Через час Макс был в штабе 24-го танкового корпуса. Оттуда его переправили в 17-ю дивизию, а уж там проще простого разыскать батальон Вилли Штамма. Именно с танкистами Вильгельма хотелось Максу побывать в своем первом бою. Дивизия была лучшей в армии, батальон — лучшим в дивизии.
ГЛАВА ДЕСЯТАЯ
Едва вышли из кабинета первый член Военного совета фронта Булганин и начальник штаба Соколовский, как раздался мягкий, приглушенный звонок по линии высокочастотной связи. Жуков понял: звонят из Ставки Верховного Главнокомандования. Он поднял трубку и услышал знакомый голос. Поздоровавшись, секретарь Сталина Поскребышев со своей обычной сдержанной значительностью сказал:
— С вами будет говорить товарищ Сталин…
И на время в трубке воцарилось такое молчание, будто из нее выкачали не только звук, но и воздух. Видимо, Сталина в ту минуту не оказалось возле телефонного столика. Любивший прохаживаться, он, возможно, был сейчас в противоположном конце кабинета, и когда Поскребышев, приоткрыв дверь, доложил, что на проводе командующий Западным фронтом Жуков, Верховный на секунду приостановился, пыхнул дымком трубки и неторопливо повернул в обратную сторону, неслышно ступая по ковровой дорожке. И если в кабинете сидели члены Политбюро или Ставки, то они замолкали и с тревогой провожали глазами мелкорослую, с покатыми плечами фигуру вождя.

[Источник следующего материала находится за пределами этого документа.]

Nitrogen metabolism in Flavobacterium columnare ATCC 49512
Subsystem of EMBL GEMs Flavobacterium columnare ATCC 49512, a genome-scale metabolic model of Flavobacterium columnare ATCC 49512. It holds 8 reactions and 5 genes.
The model file names no subsystems; reactions are grouped by the subsystem or pathway that their identifiers have in BiGG, VMH, KEGG or MetaCyc.

- CO2 + 5,10-Methylenetetrahydrofolate + NADH + Ammonium -> Glycine + NAD+ + 5,6,7,8-Tetrahydrofolate in the cytosol. GLYCL 2 (EC 2.1.2.10), encoded by WP_014164288.1.
- CO2 + H2O <-> Carbonic acid in the cytosol. Carboxylic acid dissociation, encoded by WP_014164857.1 or WP_014164858.1.
- NADH + 2 Nitric oxide + 2 O2 -> H+ + NAD+ + 2 Nitrate in the cytosol. Nitric oxide dioxygenase (EC 1.14.12.17), encoded by hmpA.
- 4 H+ [cytosol] + Nitrate [cytosol] + 2 Ferrocytochrome C [cytosol] -> H2O [cytosol] + Nitrite [cytosol] + 2 H+ [periplasm] + 2 Ferricytochrome c [cytosol]. Nitrate reductase (Cytochrome c) periplasmic, no gene assigned.
- NADPH + 2 Nitric oxide + 2 O2 -> H+ + NADP+ + 2 Nitrate in the cytosol. Nitric oxide dioxygenase (EC 1.14.12.17), encoded by hmpA.
- Menaquinol 8 [cytosol] + 2 Nitric oxide [periplasm] -> Menaquinone 8 [cytosol] + H2O [periplasm] + Nitrous oxide [periplasm]. Nitric Oxide reductase (cytochrome b) periplasmic, encoded by HUE53_RS13200.
- 3 Ubiquinol-8 [cytosol] + 2 H+ [periplasm] + Nitrite [periplasm] -> 3 Ubiquinone-8 [cytosol] + 2 H2O [periplasm] + Ammonium [periplasm]. Nitrite Reductase (Ubiquinole-8, periplasm), no gene assigned.
- 3 Menaquinol 8 [cytosol] + 2 H+ [periplasm] + Nitrite [periplasm] -> 3 Menaquinone 8 [cytosol] + 2 H2O [periplasm] + Ammonium [periplasm]. Nitrite Reductase (Menaquinole-8, periplasm), no gene assigned.
Organism: Ceratophyllum demersum
Source: MapMan bin assignment (PLAZA 5.0)

Genes assigned to this bin (5):
CDE10G0053, CDE10G0101, CDE10G0701, CDE10G1077, CDE10G1099

MapMan bin: RNA processing > RNA surveillance > mRNA deadenylation-dependent decay > mRNA deadenylation > CCR4-NOT complex > deadenylase component CCR4
Identifier: 16.4.2.1.2.1
Parent terms: is a RNA processing > RNA surveillance > mRNA deadenylation-dependent decay > mRNA deadenylation > CCR4-NOT complex
Phytohormone action > abscisic acid > perception and signalling > receptor activities > cytoplasm-localized receptor complex > regulatory phosphatase component
Zea mays, MapMan bin assignment (PLAZA 5.0)

Identifier: 11.1.2.1.1.2
Parent terms: is a Phytohormone action > abscisic acid > perception and signalling > receptor activities > cytoplasm-localized receptor complex

Genes assigned to this bin (4):
- LOC109941434 (probable protein phosphatase 2C 6)
- LOC100281468 (uncharacterized LOC100281468)
- LOC100283932 (protein phosphatase 2C ABI2)
- LOC103635987 (protein phosphatase 2C 50)
* Sstr4 (100765367): somatostatin receptor type 4 [K04220]
* Sstr5 (100774959): somatostatin receptor type 5 [K04221]
* Tac1 (100760914): protachykinin-1 isoform X1 [K05239]
* Tac4 (100761569): tachykinin-4 isoform X2 [K05241]
* Tacr1 (118238761): substance-P receptor [K04222]
* Tacr2 (100765124): substance-K receptor [K04223]
* Tac3 (100762356): tachykinin-3 [K05240]
* Tacr3 (100751020): neuromedin-K receptor isoform X2 [K04224]
* Uts2 (100768033): urotensin-2 isoform X2 [K05248]
* Uts2r (100772706): urotensin-2 receptor [K04241]
* 113836353: vasopressin-neurophysin 2-copeptin [K05242]
* Avpr1a (100756428): vasopressin V1a receptor [K04226]
* Avpr1b (100757693): vasopressin V1b receptor [K04227]
* Avpr2 (100768840): vasopressin V2 receptor isoform X1 [K04228]
* F2 (100754947): prothrombin [K01313; EC 3.4.21.5]
* 100767270: cathepsin G [K01319; EC 3.4.21.20]
* 100751397: granzyme A-like [K01352; EC 3.4.21.78]
* 100774711: granzyme A-like [K01352; EC 3.4.21.78]
* Plg (100761455): plasminogen [K01315; EC 3.4.21.7]
* 100762526: anionic trypsin-2 [K01312; EC 3.4.21.4]
* 100753535: anionic trypsin-2 isoform X2 [K01312; EC 3.4.21.4]
* 100750587: anionic trypsin-2-like isoform X2 [K01312; EC 3.4.21.4]
* 100750882: anionic trypsin-2 isoform X2 [K01312; EC 3.4.21.4]
* Trypsin-4 (100752336): trypsin-4 [K01312; EC 3.4.21.4]
* 100752635: trypsin-4 [K01312; EC 3.4.21.4]
* 100753235: anionic trypsin-2 [K01312; EC 3.4.21.4]
* 100769881: cationic trypsin-3 isoform X2 [K01312; EC 3.4.21.4]
* F2r (100758351): proteinase-activated receptor 1 isoform X2 [K03914]
* F2rl1 (100757860): proteinase-activated receptor 2 isoform X1 [K04234]
* F2rl2 (100758642): proteinase-activated receptor 3 isoform X1 [K04235]
* F2rl3 (100757293): proteinase-activated receptor 4 [K04236]
* Prlh (100768961): prolactin-releasing peptide [K05269]
* Prlhr (103162285): prolactin-releasing peptide receptor isoform X2 [K04314]
* Pmch (100770992): pro-MCH [K05229]
* 100765019: LOW QUALITY PROTEIN: melanin-concentrating hormone receptor 1 [K04320]
* Fshb (100689453): follitropin subunit beta precursor [K05250]
* Cga (100689452): glycoprotein hormones alpha chain precursor [K08522]
* Fshr (100769953): follicle-stimulating hormone receptor isoform X1 [K04247]
* Lhb (100689384): lutropin subunit beta precursor [K08521]
* Lhcgr (100772530): lutropin-choriogonadotropic hormone receptor isoform X2 [K04248]
* Tshb (100751072): thyrotropin subunit beta isoform X2 [K05251]
* Gpha2 (100759178): glycoprotein hormone alpha-2 [K25483]
* Gphb5 (100762212): glycoprotein hormone beta-5 [K25484]
* Tshr (100775040): thyrotropin receptor isoform X1 [K04249]
* 100774999: prostaglandin D2 receptor [K04332]
* Ptger1 (100753028): prostaglandin E2 receptor EP1 subtype isoform X2 [K04258]
* Ptger2 (100774710): prostaglandin E2 receptor EP2 subtype [K04259]
* Ptger3 (100752421): prostaglandin E2 receptor EP3 subtype isoform X2 [K04260]
* Ptger4 (100769862): prostaglandin E2 receptor EP4 subtype isoform X2 [K04261]
* Ptgfr (100757080): prostaglandin F2-alpha receptor isoform X3 [K04262]
* 113837382: prostacyclin receptor [K04263]
* Tbxa2r (100763222): thromboxane A2 receptor [K04264]
* Adora1 (100751346): adenosine receptor A1 [K04265]
* Adora2a (100762652): adenosine receptor A2a [K04266]
* Adora2b (100759954): adenosine receptor A2b isoform X2 [K04267]
* Adora3 (100755732): adenosine receptor A3 isoform X1 [K04268]
* P2ry2 (100689189): P2Y purinoceptor 2 [K04269]
* P2ry1 (100771693): P2Y purinoceptor 1 [K04270]
* P2ry4 (100769419): P2Y purinoceptor 4 [K04271]
* P2ry6 (100752781): P2Y purinoceptor 6 [K04272]
* Lpar6 (100750873): lysophosphatidic acid receptor 6 [K04273]
* 100757805: putative P2Y purinoceptor 10 [K04274]
* 100757526: putative P2Y purinoceptor 10 [K04274]
* P2ry14 (100769482): P2Y purinoceptor 14 [K04299]
* P2ry11 (113835257): P2Y purinoceptor 11 [K08387]
* P2ry13 (100769767): P2Y purinoceptor 13 [K08388]
* Gpr35 (100770330): G-protein coupled receptor 35 [K04276]
* Cnr1 (100768005): cannabinoid receptor 1 [K04277]
* Cnr2 (100752745): cannabinoid receptor 2 [K04278]
* Ptafr (100772043): platelet-activating factor receptor [K04279]
* Gnrhr (100758518): gonadotropin-releasing hormone receptor isoform X1 [K04280]
* Trh (100750524): thyrotropin releasing hormone [K05253]
* 100767904: thyrotropin-releasing hormone receptor [K04282]
* Trhr (100767758): thyrotropin-releasing hormone receptor isoform X2 [K04282]
* Mtnr1a (100766429): melatonin receptor type 1A [K04285]
* Gpr50 (100772960): melatonin-related receptor isoform X2 [K04287]
* Lpar1 (100757522): lysophosphatidic acid receptor 1 isoform X1 [K04289]
* Lpar2 (100753903): lysophosphatidic acid receptor 2 [K04291]
* Lpar3 (100759265): lysophosphatidic acid receptor 3 [K04294]
* Lpar4 (100752179): lysophosphatidic acid receptor 4 [K04275]
* S1pr1 (100689198): sphingosine 1-phosphate receptor 1 [K04288]
* S1pr2 (100689183): sphingosine 1-phosphate receptor 2 [K04292]
* S1pr3 (100689182): sphingosine 1-phosphate receptor 3 [K04290]
* S1pr4 (100770166): sphingosine 1-phosphate receptor 4 [K04293]
* S1pr5 (100689184): sphingosine 1-phosphate receptor 5 [K04295]
* Ltb4r (100769281): leukotriene B4 receptor 1 [K04296]
* Ltb4r2 (100756925): leukotriene B4 receptor 2 [K04297]
* 100760876: proto-oncogene Mas [K04303]
* 100758313: prorelaxin isoform X2 [K21998]
* Rln3 (100767847): relaxin-3 [K22000]
* Insl3 (118239441): insulin-like 3 [K21999]
* Insl5 (100752144): insulin-like peptide INSL5 [K22001]
* Rxfp1 (100766211): relaxin receptor 1 isoform X1 [K04306]
* Rxfp2 (100759817): relaxin receptor 2 [K04307]
* Rxfp3 (100772158): relaxin-3 receptor 1 isoform X2 [K08397]
* Rxfp4 (100764058): LOW QUALITY PROTEIN: relaxin-3 receptor 2 [K08398]
* Cysltr1 (100768254): cysteinyl leukotriene receptor 1 [K04322]
* Cysltr2 (100752628): cysteinyl leukotriene receptor 2 [K04323]
* 100772276: calcitonin isoform X1 [K12332]
* 100774487: calcitonin gene-related peptide 2 [K12332]
* Adm (100760129): ADM [K12333]
* Adm2 (100755992): protein ADM2 [K25343]
* Iapp (100771196): islet amyloid polypeptide [K08039]
* Calcr (100765683): calcitonin receptor isoform X1 [K04576]
* Calcrl (100753229): calcitonin gene-related peptide type 1 receptor [K04577]
* 113833763: corticoliberin [K05256]
* Ucn (100766070): urocortin [K23142]
* Ucn3 (100767799): urocortin-3 [K05257]
* Ucn2 (100761278): urocortin-2 [K05257]
* 100769844: corticotropin-releasing factor receptor 1 isoform X3 [K04578]
* Crhr2 (100774100): corticotropin-releasing factor receptor 2 isoform X1 [K04579]
* Gip (100753817): gastric inhibitory polypeptide isoform X2 [K05258]
* 113837293: gastric inhibitory polypeptide receptor [K04580]
* Gcg (100767021): glucagon [K05259]
* Gcgr (100766482): glucagon receptor [K04583]
* Glp1r (100763400): glucagon-like peptide 1 receptor isoform X2 [K04581]
* Glp2r (100765783): glucagon-like peptide 2 receptor [K04582]
* Ghrh (100756401): somatoliberin isoform X1 [K05260]
* Ghrhr (100772938): growth hormone-releasing hormone receptor isoform X2 [K04584]
* Pth (113835091): parathyroid hormone [K05261]
* 113836296: tuberoinfundibular peptide of 39 residues [K23143]
* Pth1r (100769401): parathyroid hormone/parathyroid hormone-related peptide receptor isoform X2 [K04585]
* Pth2r (100760175): parathyroid hormone 2 receptor [K04586]
* Adcyap1 (100760233): pituitary adenylate cyclase-activating polypeptide [K05262]
* Adcyap1r1 (100772260): pituitary adenylate cyclase-activating polypeptide type I receptor isoform X1 [K04587]
* Sct (100750800): secretin [K05263]
* Sctr (100758738): secretin receptor [K04588]
* Vip (100773469): VIP peptides [K05264]
* Vipr1 (100767840): vasoactive intestinal polypeptide receptor 1 isoform X2 [K04589]
* Vipr2 (100760918): vasoactive intestinal polypeptide receptor 2 isoform X2 [K04590]
* Grm1 (100751598): metabotropic glutamate receptor 1 isoform X2 [K04603]
* Grm2 (100772929): metabotropic glutamate receptor 2 [K04605]
* Grm3 (100760036): metabotropic glutamate receptor 3 [K04606]
* Grm4 (100757229): metabotropic glutamate receptor 4 isoform X1 [K04607]
* 100763614: metabotropic glutamate receptor 5 isoform X2 [K04604]
* 100768692: metabotropic glutamate receptor 6 isoform X2 [K04608]
* Grm7 (100774073): metabotropic glutamate receptor 7 [K04609]
* 113832815: metabotropic glutamate receptor 8 isoform X2 [K04610]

Пытались угадать, как и о чем Сталин будет говорить с тем, кто командует ныне войсками в критической, кризисной точке войны — на ближних подступах к Москве. Но по рябоватому, с нездоровой белизной лицу Верховного было трудно понять, о чем он думает, лицо казалось совершенно бесстрастным. Лиши его этой загадочности, и оно, возможно, разочарует обыденностью.
О чем он намерен спросить? Или приказать? Порадовать нечем. Нечем! Немцы начали второй этап наступления на Москву.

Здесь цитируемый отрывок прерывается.